Records from a dataset:
--- START ---
Phenotype: decreased epididymis weight
Species: Mus musculus
Database: Mouse Genome Informatics, Mammalian Phenotype annotations of single-gene genotypes
Description: reduction in the average weight of the elongated structure connected to the posterior surface of the testis that transports, stores, and matures spermatozoa between testis and vas deferens
Identifier: MP:0004929
Synonyms: reduced epididymis weight
Parent terms: is a abnormal epididymis weight; is a small epididymis

Genes whose perturbation gives this phenotype (34):
- Hmga2 (high mobility group AT-hook 2): Hmga2<em1Sson>/Hmga2<em1Sson> PMID:34878116
- Lhcgr (luteinizing hormone/choriogonadotropin receptor): Lhcgr<tm1Zmlei>/Lhcgr<tm1Zmlei> PMID:11145749
- Hsd17b3 (hydroxysteroid (17-beta) dehydrogenase 3): Hsd17b3<tm1.2Mpo>/Hsd17b3<tm1.2Mpo> PMID:32190925
- Tdrd12 (tudor domain containing 12): Tdrd12<repro23>/Tdrd12<repro23> PMID:19897936
- Mark2 (MAP/microtubule affinity regulating kinase 2): Mark2<Gt(pSABetageo)38Bss>/Mark2<Gt(pSABetageo)38Bss> PMID:10491259
- Nfe2l2 (nuclear factor, erythroid derived 2, like 2): Nfe2l2<tm1Ywk>/Nfe2l2<tm1Ywk> PMID:20692336
- Ccdc157 (coiled-coil domain containing 157): Ccdc157<em1Ymxi>/Ccdc157<em1Ymxi> PMID:38509755
- Actl7b (actin-like 7b): Actl7b<tm1(KOMP)Vlcg>/Actl7b<tm1(KOMP)Vlcg> PMID:36617158
- Fyn (Fyn proto-oncogene, Src family tyrosine kinase): Fyn<tm1Sor>/Fyn<tm1Sor> PMID:21918125
- Cip2a (cell proliferation regulating inhibitor of protein phosphatase 2A): Cip2a<Gt(CD0252)Wtsi>/Cip2a<Gt(CD0252)Wtsi> PMID:22461891
- Kiss1r (KISS1 receptor): Kiss1r<tm1.1Lex>/Kiss1r<tm1.1Lex> PMID:22067321
- Sult1e1 (sulfotransferase family 1E, member 1): Sult1e1<tm1Song>/Sult1e1<tm1Song> PMID:11713234
- Gt(ROSA)26Sor (gene trap ROSA 26, Philippe Soriano): Gt(ROSA)26Sor<tm1(RNU6-RNAi:Rad18)Wbaa>/Gt(ROSA)26Sor<+> PMID:21807948
- Zmym3 (zinc finger, MYM-type 3): Zmym3<em1Hncs>/Zmym3<em1Hncs> PMID:28661483
- Atat1 (alpha tubulin acetyltransferase 1): Atat1<tm1.2Phep>/Atat1<tm1.2Phep> PMID:23748901
- Adipor2 (adiponectin receptor 2): Adipor2<tm1Dgen>/Adipor2<tm1Dgen>
- Kctd13 (potassium channel tetramerisation domain containing 13): Kctd13<em1Djla>/Kctd13<em1Djla> PMID:36196997
- Upk1a (uroplakin 1A): Upk1a<em2Mgef>/Upk1a<em2Mgef> PMID:36042152
- Lgr4 (leucine-rich repeat-containing G protein-coupled receptor 4): Lgr4<Gt(pU-21)1Kymm>/Lgr4<Gt(pU-21)1Kymm> PMID:17079737
- Bmyc (brain expressed myelocytomatosis oncogene): Bmyc<tm1Mpo>/Bmyc<tm1Mpo> PMID:22869780
- Qrich2 (glutamine rich 2): Qrich2<em1Xdz>/Qrich2<em1Xdz> PMID:30683861
- Hsf2 (heat shock factor 2): Hsf2<tm1Mmr>/Hsf2<tm1Mmr> PMID:12032072
- Rxfp1 (relaxin/insulin-like family peptide receptor 1): Rxfp1<tm1Jgo>/Rxfp1<tm1Jgo> PMID:14701741
- Adgrg2 (adhesion G protein-coupled receptor G2): Adgrg2<tm1Bend>/Y PMID:15367682
- Mlx (MAX-like protein X): Mlx<tm1.2Rne>/Mlx<tm1.2Rne> PMID:34669700
- Nr5a2 (nuclear receptor subfamily 5, group A, member 2): Nr5a2<tm1Auw>/Nr5a2<+> PMID:17289919
- Ahr (aryl-hydrocarbon receptor): Ahr<tm1.2Arte>/Ahr<tm1.2Arte> PMID:24174576
- Ghr (growth hormone receptor): Ghr<tm1Jjk>/Ghr<tm1Jjk> PMID:12185100
- Ar (androgen receptor): Ar<tm1Fcl>/Y PMID:17360365
- Fshr (follicle stimulating hormone receptor): Fshr<tm1Saco>/Fshr<tm1Saco> PMID:10775161; Fshr<tm1Saco>/Fshr<tm1Saco> PMID:11466221
- Cst8 (cystatin 8 (cystatin-related epididymal spermatogenic)): Cst8<tm1Itl>/Cst8<tm1Itl> PMID:20811015
- Eno4 (enolase 4): Eno4<Gt(RRF299)Byg>/Eno4<Gt(RRF299)Byg> PMID:23446454
- Psap (prosaposin): Psap<tm1Suz>/Psap<tm1Suz> PMID:11105903
- Kit (Kit proto-oncogene receptor tyrosine kinase): Kit<tm1Alf>/Kit<+> PMID:12406368
Gene list: utp
Species: Homo sapiens
Database: Harmonizome dataset GeneRIF Biological Term Annotations
Description: A pyrimidine ribonucleoside 5'-triphosphate having uracil as the nucleobase. (Chemical Entities of Biological Interest Ontology, CHEBI_15713)
Set type: biological term
Association: gene-biological term associations from literature-supported statements describing functions of genes
Measurement: association by literature curation

Genes (15):
- P2RY6 (pyrimidinergic receptor P2Y6)
- PIK3CG (phosphatidylinositol-4,5-bisphosphate 3-kinase catalytic subunit gamma)
- PDZK1 (PDZ domain containing 1)
- CFTR (CF transmembrane conductance regulator)
- SLC26A3 (solute carrier family 26 member 3)
- CASP3 (caspase 3)
- STIM1 (stromal interaction molecule 1)
- P2RY4 (pyrimidinergic receptor P2Y4)
- CASP9 (caspase 9)
- ABCA4 (ATP binding cassette subfamily A member 4)
- IGF1 (insulin like growth factor 1)
- P2RY2 (purinergic receptor P2Y2)
- PRKCD (protein kinase C delta)
- CCL20 (C-C motif chemokine ligand 20)
- NOS2 (nitric oxide synthase 2)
--- END ---
*Problem statement*.
Write out again, exactly, the lines from the start of the entries up to and including the one with "Parent terms: is". Nothing else belongs in the reply.

*The completed task*.
Phenotype: decreased epididymis weight
Species: Mus musculus
Database: Mouse Genome Informatics, Mammalian Phenotype annotations of single-gene genotypes
Description: reduction in the average weight of the elongated structure connected to the posterior surface of the testis that transports, stores, and matures spermatozoa between testis and vas deferens
Identifier: MP:0004929
Synonyms: reduced epididymis weight
Parent terms: is a abnormal epididymis weight; is a small epididymis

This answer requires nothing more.